At the age of twenty, Ross was appointed as a US Indian agent in 1811. During the War of 1812, he served as adjutant of a Cherokee regiment under the command of Andrew Jackson. After the end of the Red Stick War (which was effectively a civil war among the Creek), Ross started a tobacco plantation in Tennessee. In 1816, he built a warehouse and trading post on the Tennessee River north of the mouth of Chattanooga Creek, and started a ferry service that carried passengers from the south side of the river (Cherokee Nation) to the north side (USA). His businesses served as the start of a community known as Ross's Landing on the Tennessee River (now Chattanooga, Tennessee). Concurrently, Ross developed a keen interest in Cherokee politics and attracted the attention of the Cherokee elders, especially Principal Chiefs Pathkiller and Charles R. Hicks. Together with Major Ridge, they became his political mentors.

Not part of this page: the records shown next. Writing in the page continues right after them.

Alkane metabolism in Yarrowia lipolytica CLIB122
Subsystem of blankName (JBiaggi/GECKO), a genome-scale metabolic model of Yarrowia lipolytica CLIB122. It holds 71 reactions and 15 genes.

1. alkane oxidase (C10)
   H+_p+1 + oxygen + decane + NADPH + 6.68677 prot_Q6CFY4 => decanol + H2O + NADP(+)  (cytoplasm)
   Genes: YALI0B02544g

2. alkane oxidase (C10) (reversible)
   decanol + H2O + NADP(+) + 7.21093 prot_Q6CFY4 => H+_p+1 + oxygen + decane + NADPH  (cytoplasm)
   Genes: YALI0B02544g

3. alkane oxidase (C10)
   H+_p+1 + oxygen + decane + NADPH + 6.08492 prot_Q6CBB8 => decanol + H2O + NADP(+)  (cytoplasm)
   Genes: YALI0C20265g

4. alkane oxidase (C10) (reversible)
   decanol + H2O + NADP(+) + 6.54909 prot_Q6CBB8 => H+_p+1 + oxygen + decane + NADPH  (cytoplasm)
   Genes: YALI0C20265g

5. long-chain alcohol dehydrogenase (C10) (reversible)
   2 H+_p+1 + 2 NADH + decanal + 25.3466 prot_Q6C4K6 => 2 NAD + decanol + H2O  (cytoplasm)
   Genes: YALI0E25982g

6. long-chain alcohol dehydrogenase (C10)
   2 NAD + decanol + H2O + 49.966 prot_Q6C4K6 => 2 H+_p+1 + 2 NADH + decanal  (cytoplasm)
   Genes: YALI0E25982g

7. long-chain alcohol dehydrogenase (C10) (reversible)
   2 H+_p+1 + 2 NADH + decanal + 1.47295 prot_F2Z6H3 => 2 NAD + decanol + H2O  (cytoplasm)
   Genes: YALI0B13816g

8. long-chain alcohol dehydrogenase (C10)
   2 NAD + decanol + H2O + 2.46893 prot_F2Z6H3 => 2 H+_p+1 + 2 NADH + decanal  (cytoplasm)
   Genes: YALI0B13816g

9. alkane oxidase (C12)
   H+_p+1 + oxygen + dodecane + NADPH + 3.82989 prot_Q6C297 => dodecanol + H2O + NADP(+)  (cytoplasm)
   Genes: YALI0F09603g

10. alkane oxidase (C12) (reversible)
   dodecanol + H2O + NADP(+) + 4.18849 prot_Q6C297 => H+_p+1 + oxygen + dodecane + NADPH  (cytoplasm)
   Genes: YALI0F09603g

11. alkane oxidase (C12)
   H+_p+1 + oxygen + dodecane + NADPH + 0.00214504 prot_Q6C7T0 => dodecanol + H2O + NADP(+)  (cytoplasm)
   Genes: YALI0D25630g

12. alkane oxidase (C12) (reversible)
   dodecanol + H2O + NADP(+) + 2.59129 prot_Q6C7T0 => H+_p+1 + oxygen + dodecane + NADPH  (cytoplasm)
   Genes: YALI0D25630g

13. alkane oxidase (C12)
   H+_p+1 + oxygen + dodecane + NADPH => dodecanol + H2O + NADP(+)  (cytoplasm)
   Genes: YALI0E07787g

14. alkane oxidase (C12) (reversible)
   dodecanol + H2O + NADP(+) => H+_p+1 + oxygen + dodecane + NADPH  (cytoplasm)
   Genes: YALI0E07787g

15. alkane oxidase (C12)
   H+_p+1 + oxygen + dodecane + NADPH + 0.00214082 prot_Q6CGT5 => dodecanol + H2O + NADP(+)  (cytoplasm)
   Genes: YALI0A16379g

16. alkane oxidase (C12) (reversible)
   dodecanol + H2O + NADP(+) + 1.04782 prot_Q6CGT5 => H+_p+1 + oxygen + dodecane + NADPH  (cytoplasm)
   Genes: YALI0A16379g

17. alkane oxidase (C12)
   H+_p+1 + oxygen + dodecane + NADPH + 1.10552 prot_Q6C5R5 => dodecanol + H2O + NADP(+)  (cytoplasm)
   Genes: YALI0E15818g

18. alkane oxidase (C12) (reversible)
   dodecanol + H2O + NADP(+) + 1.17733 prot_Q6C5R5 => H+_p+1 + oxygen + dodecane + NADPH  (cytoplasm)
   Genes: YALI0E15818g

19. alkane oxidase (C12)
   H+_p+1 + oxygen + dodecane + NADPH + 10.072 prot_Q6CAJ7 => dodecanol + H2O + NADP(+)  (cytoplasm)
   Genes: YALI0D02167g

20. alkane oxidase (C12) (reversible)
   dodecanol + H2O + NADP(+) + 15.5341 prot_Q6CAJ7 => H+_p+1 + oxygen + dodecane + NADPH  (cytoplasm)
   Genes: YALI0D02167g

21. alkane oxidase (C12)
   H+_p+1 + oxygen + dodecane + NADPH + 0.00213706 prot_Q6CGX5 => dodecanol + H2O + NADP(+)  (cytoplasm)
   Genes: YALI0A15147g

22. alkane oxidase (C12) (reversible)
   dodecanol + H2O + NADP(+) + 0.0793069 prot_Q6CGX5 => H+_p+1 + oxygen + dodecane + NADPH  (cytoplasm)
   Genes: YALI0A15147g

23. alkane oxidase (C12)
   H+_p+1 + oxygen + dodecane + NADPH + 0.00216965 prot_Q6C6P0 => dodecanol + H2O + NADP(+)  (cytoplasm)
   Genes: YALI0E07766g

24. alkane oxidase (C12) (reversible)
   dodecanol + H2O + NADP(+) + 0.624901 prot_Q6C6P0 => H+_p+1 + oxygen + dodecane + NADPH  (cytoplasm)
   Genes: YALI0E07766g

25. long-chain alcohol dehydrogenase (C12) (reversible)
   2 H+_p+1 + 2 NADH + dodecanal + 161.373 prot_F2Z623 => 2 NAD + dodecanol + H2O  (cytoplasm)
   Genes: YALI0B01848g

26. long-chain alcohol dehydrogenase (C12)
   2 NAD + dodecanol + H2O + 174.262 prot_F2Z623 => 2 H+_p+1 + 2 NADH + dodecanal  (cytoplasm)
   Genes: YALI0B01848g

27. long-chain alcohol dehydrogenase (C12) (reversible)
   2 H+_p+1 + 2 NADH + dodecanal + 1.56963 prot_F2Z6H3 => 2 NAD + dodecanol + H2O  (cytoplasm)
   Genes: YALI0B13816g

28. long-chain alcohol dehydrogenase (C12)
   2 NAD + dodecanol + H2O + 2.42276 prot_F2Z6H3 => 2 H+_p+1 + 2 NADH + dodecanal  (cytoplasm)
   Genes: YALI0B13816g

29. alkane oxidase (C16)
   H+_p+1 + oxygen + hexadecane + NADPH + 3.91882 prot_Q6C297 => hexadecanol + H2O + NADP(+)  (cytoplasm)
   Genes: YALI0F09603g

30. alkane oxidase (C16) (reversible)
   hexadecanol + H2O + NADP(+) + 4.1768 prot_Q6C297 => H+_p+1 + oxygen + hexadecane + NADPH  (cytoplasm)
   Genes: YALI0F09603g

31. alkane oxidase (C16)
   H+_p+1 + oxygen + hexadecane + NADPH + 0.00214504 prot_Q6C7T0 => hexadecanol + H2O + NADP(+)  (cytoplasm)
   Genes: YALI0D25630g

32. alkane oxidase (C16) (reversible)
   hexadecanol + H2O + NADP(+) + 2.48048 prot_Q6C7T0 => H+_p+1 + oxygen + hexadecane + NADPH  (cytoplasm)
   Genes: YALI0D25630g

33. alkane oxidase (C16)
   H+_p+1 + oxygen + hexadecane + NADPH => hexadecanol + H2O + NADP(+)  (cytoplasm)
   Genes: YALI0E07787g

34. alkane oxidase (C16) (reversible)
   hexadecanol + H2O + NADP(+) => H+_p+1 + oxygen + hexadecane + NADPH  (cytoplasm)
   Genes: YALI0E07787g

35. alkane oxidase (C16)
   H+_p+1 + oxygen + hexadecane + NADPH + 0.00214082 prot_Q6CGT5 => hexadecanol + H2O + NADP(+)  (cytoplasm)
   Genes: YALI0A16379g

36. alkane oxidase (C16) (reversible)
   hexadecanol + H2O + NADP(+) + 1.01569 prot_Q6CGT5 => H+_p+1 + oxygen + hexadecane + NADPH  (cytoplasm)
   Genes: YALI0A16379g

37. alkane oxidase (C16)
   H+_p+1 + oxygen + hexadecane + NADPH + 1.08739 prot_Q6C5R5 => hexadecanol + H2O + NADP(+)  (cytoplasm)
   Genes: YALI0E15818g

38. alkane oxidase (C16) (reversible)
   hexadecanol + H2O + NADP(+) + 1.14102 prot_Q6C5R5 => H+_p+1 + oxygen + hexadecane + NADPH  (cytoplasm)
   Genes: YALI0E15818g

39. alkane oxidase (C16)
   H+_p+1 + oxygen + hexadecane + NADPH + 11.5389 prot_Q6CAJ7 => hexadecanol + H2O + NADP(+)  (cytoplasm)
   Genes: YALI0D02167g

40. alkane oxidase (C16) (reversible)
   hexadecanol + H2O + NADP(+) + 15.749 prot_Q6CAJ7 => H+_p+1 + oxygen + hexadecane + NADPH  (cytoplasm)
   Genes: YALI0D02167g

41. alkane oxidase (C16)
   H+_p+1 + oxygen + hexadecane + NADPH + 0.00213706 prot_Q6CGX5 => hexadecanol + H2O + NADP(+)  (cytoplasm)
   Genes: YALI0A15147g

42. alkane oxidase (C16) (reversible)
   hexadecanol + H2O + NADP(+) + 0.0771801 prot_Q6CGX5 => H+_p+1 + oxygen + hexadecane + NADPH  (cytoplasm)
   Genes: YALI0A15147g

43. alkane oxidase (C16)
   H+_p+1 + oxygen + hexadecane + NADPH + 0.00216965 prot_Q6C6P0 => hexadecanol + H2O + NADP(+)  (cytoplasm)
   Genes: YALI0E07766g

44. alkane oxidase (C16) (reversible)
   hexadecanol + H2O + NADP(+) + 0.605612 prot_Q6C6P0 => H+_p+1 + oxygen + hexadecane + NADPH  (cytoplasm)
   Genes: YALI0E07766g

45. long-chain alcohol dehydrogenase (C16) (reversible)
   2 H+_p+1 + 2 NADH + hexadecanal + 164.857 prot_F2Z623 => 2 NAD + hexadecanol + H2O  (cytoplasm)
   Genes: YALI0B01848g

46. long-chain alcohol dehydrogenase (C16)
   2 NAD + hexadecanol + H2O + 177.578 prot_F2Z623 => 2 H+_p+1 + 2 NADH + hexadecanal  (cytoplasm)
   Genes: YALI0B01848g

47. long-chain alcohol dehydrogenase (C16) (reversible)
   2 H+_p+1 + 2 NADH + hexadecanal + 1.7011 prot_F2Z6H3 => 2 NAD + hexadecanol + H2O  (cytoplasm)
   Genes: YALI0B13816g

48. long-chain alcohol dehydrogenase (C16)
   2 NAD + hexadecanol + H2O + 2.36423 prot_F2Z6H3 => 2 H+_p+1 + 2 NADH + hexadecanal  (cytoplasm)
   Genes: YALI0B13816g

49. long-chain alcohol dehydrogenase (C16) (reversible)
   2 H+_p+1 + 2 NADH + hexadecanal + 5.05919 prot_F2Z6J3 => 2 NAD + hexadecanol + H2O  (cytoplasm)
   Genes: YALI0F01320g

50. long-chain alcohol dehydrogenase (C16)
   2 NAD + hexadecanol + H2O + 9.08852 prot_F2Z6J3 => 2 H+_p+1 + 2 NADH + hexadecanal  (cytoplasm)
   Genes: YALI0F01320g

51. long-chain alcohol oxidase (C16)
   oxygen + hexadecanol + 3.64257 prot_Q6CEP8 => hexadecanal + hydrogen peroxide  (cytoplasm)
   Genes: YALI0B14014g

52. long-chain aldehyde dehydrogenase (C12)
   NAD + dodecanal + H2O + 2.94042 prot_Q6C297 => 2 H+_p+1 + decanoate + NADH  (cytoplasm)
   Genes: YALI0F09603g

53. long-chain aldehyde dehydrogenase (C12)
   NAD + dodecanal + H2O + 1.80971 prot_Q6C7T0 => 2 H+_p+1 + decanoate + NADH  (cytoplasm)
   Genes: YALI0D25630g

54. long-chain aldehyde dehydrogenase (C12)
   NAD + dodecanal + H2O => 2 H+_p+1 + decanoate + NADH  (cytoplasm)
   Genes: YALI0E07787g

55. long-chain aldehyde dehydrogenase (C12)
   NAD + dodecanal + H2O + 0.672151 prot_Q6CGT5 => 2 H+_p+1 + decanoate + NADH  (cytoplasm)
   Genes: YALI0A16379g

56. long-chain aldehyde dehydrogenase (C12)
   NAD + dodecanal + H2O + 0.708343 prot_Q6C5R5 => 2 H+_p+1 + decanoate + NADH  (cytoplasm)
   Genes: YALI0E15818g

57. long-chain aldehyde dehydrogenase (C12)
   NAD + dodecanal + H2O + 4.95526 prot_Q6CAJ7 => 2 H+_p+1 + decanoate + NADH  (cytoplasm)
   Genes: YALI0D02167g

58. long-chain aldehyde dehydrogenase (C12)
   NAD + dodecanal + H2O + 0.0462906 prot_Q6CGX5 => 2 H+_p+1 + decanoate + NADH  (cytoplasm)
   Genes: YALI0A15147g

59. long-chain aldehyde dehydrogenase (C12)
   NAD + dodecanal + H2O + 0.394876 prot_Q6C6P0 => 2 H+_p+1 + decanoate + NADH  (cytoplasm)
   Genes: YALI0E07766g

60. long-chain alcohol oxidase (C12)
   oxygen + dodecanol + 3.77151 prot_Q6CEP8 => dodecanal + hydrogen peroxide  (cytoplasm)
   Genes: YALI0B14014g

61. long-chain aldehyde dehydrogenase (C10)
   NAD + decanal + H2O + 2.16357 prot_Q6CEP8 => 2 H+_p+1 + decanoate + NADH  (cytoplasm)
   Genes: YALI0B14014g

62. long-chain aldehyde dehydrogenase (C16)
   NAD + decanal + H2O + 2.70579 prot_Q6C297 => 2 H+_p+1 + decanoate + NADH  (cytoplasm)
   Genes: YALI0F09603g

63. long-chain aldehyde dehydrogenase (C16)
   NAD + decanal + H2O + 1.68065 prot_Q6C7T0 => 2 H+_p+1 + decanoate + NADH  (cytoplasm)
   Genes: YALI0D25630g

64. long-chain aldehyde dehydrogenase (C16)
   NAD + decanal + H2O => 2 H+_p+1 + decanoate + NADH  (cytoplasm)
   Genes: YALI0E07787g

65. long-chain aldehyde dehydrogenase (C16)
   NAD + decanal + H2O + 0.632419 prot_Q6CGT5 => 2 H+_p+1 + decanoate + NADH  (cytoplasm)
   Genes: YALI0A16379g

66. long-chain aldehyde dehydrogenase (C16)
   NAD + decanal + H2O + 0.64096 prot_Q6C5R5 => 2 H+_p+1 + decanoate + NADH  (cytoplasm)
   Genes: YALI0E15818g

67. long-chain aldehyde dehydrogenase (C16)
   NAD + decanal + H2O + 4.73675 prot_Q6CAJ7 => 2 H+_p+1 + decanoate + NADH  (cytoplasm)
   Genes: YALI0D02167g

68. long-chain aldehyde dehydrogenase (C16)
   NAD + decanal + H2O + 0.0420696 prot_Q6CGX5 => 2 H+_p+1 + decanoate + NADH  (cytoplasm)
   Genes: YALI0A15147g

69. long-chain aldehyde dehydrogenase (C16)
   NAD + decanal + H2O + 0.370552 prot_Q6C6P0 => 2 H+_p+1 + decanoate + NADH  (cytoplasm)
   Genes: YALI0E07766g

70. long-chain alcohol oxidase (C10)
   oxygen + decanol + 7.21093 prot_Q6CFY4 => decanal + hydrogen peroxide  (cytoplasm)
   Genes: YALI0B02544g

71. long-chain alcohol oxidase (C10)
   oxygen + decanol + 6.54909 prot_Q6CBB8 => decanal + hydrogen peroxide  (cytoplasm)
   Genes: YALI0C20265g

Ross first went to Washington, DC, in 1816 as part of a Cherokee delegation to negotiate issues of national boundaries, land ownership, and white encroachment. As the only delegate fluent in English, Ross became the principal negotiator despite his relative youth. When he returned to the Cherokee Nation in 1817, he was elected to the National Council. He became council president in the following year. The majority of the council were men like Ross: wealthy, educated, English-speaking, and of mixed blood. Even the traditionalist full-blood Cherokee perceived that he had the skills necessary to contest the whites' demands that the Cherokee cede their land and move beyond the Mississippi River. In that position, Ross's first action was to reject an offer of $200,000 from the US Indian agent made for the Cherokee to relocate voluntarily. Thereafter Ross made more trips to Washington, even as white demands intensified. In 1824, Ross boldly petitioned Congress for redress of Cherokee grievances, which made the Cherokee the first tribe ever to do so. Along the way, Ross built political support in the US capital for the Cherokee cause.

Both Pathkiller and Charles R. Hicks died in January 1827. Hicks's brother, William, was appointed interim chief. Ross and Major Ridge shared responsibilities for the affairs of the tribe. Because William did not impress the Cherokee as a leader, they elected Ross as permanent principal chief in October 1828, a position that he held until his death.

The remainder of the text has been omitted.